--- Excerpted records Enclosed Below ---

Protein lipoylation via endogenous pathway in Geothermobacter hydrogeniphilus

Class: Protein modification. Proteins placed by automatic annotation (unreviewed entries).

Sub-pathway: protein N(6)-(lipoyl)lysine from octanoyl-[acyl-carrier-protein]
Step 1 of 2: lipoyl(octanoyl) transferase (EC 2.3.1.181). Genes: lipB (B5V00_14015, A0A1X0XW86)
  octanoyl-[ACP] + L-lysyl-[protein] = N(6)-octanoyl-L-lysyl-[protein] + holo-[ACP] + H(+) [RHEA:17665]
Step 2 of 2: lipoyl synthase (EC 2.8.1.8). Genes: lipA (B5V00_14065, A0A1X0XWC2), lipA (B5V00_08280, A0A1X0Y4W7)
  [[Fe-S] cluster scaffold protein carrying a second [4Fe-4S](2+) cluster] + N(6)-octanoyl-L-lysyl-[protein] + 2 oxidized [2Fe-2S]-[ferredoxin] + 2 S-adenosyl-L-methionine + 4 H(+) = [[Fe-S] cluster scaffold protein] + N(6)-[(R)-dihydrolipoyl]-L-lysyl-[protein] + 4 Fe(3+) + 2 hydrogen sulfide + 2 5'-deoxyadenosine + 2 L-methionine + 2 reduced [2Fe-2S]-[ferredoxin] [RHEA:16585]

--- End of Enclosed Excerpted records ---

_Activity_
Reproduce exactly the entries above, limited to the lines from the one with "Sub-pathway: protein N(6)-(lipoyl)lysine" through the one with "Step 2 of 2: lipoyl", both included.

_Solution to the problem_
Sub-pathway: protein N(6)-(lipoyl)lysine from octanoyl-[acyl-carrier-protein]
Step 1 of 2: lipoyl(octanoyl) transferase (EC 2.3.1.181). Genes: lipB (B5V00_14015, A0A1X0XW86)
  octanoyl-[ACP] + L-lysyl-[protein] = N(6)-octanoyl-L-lysyl-[protein] + holo-[ACP] + H(+) [RHEA:17665]
Step 2 of 2: lipoyl synthase (EC 2.8.1.8). Genes: lipA (B5V00_14065, A0A1X0XWC2), lipA (B5V00_08280, A0A1X0Y4W7)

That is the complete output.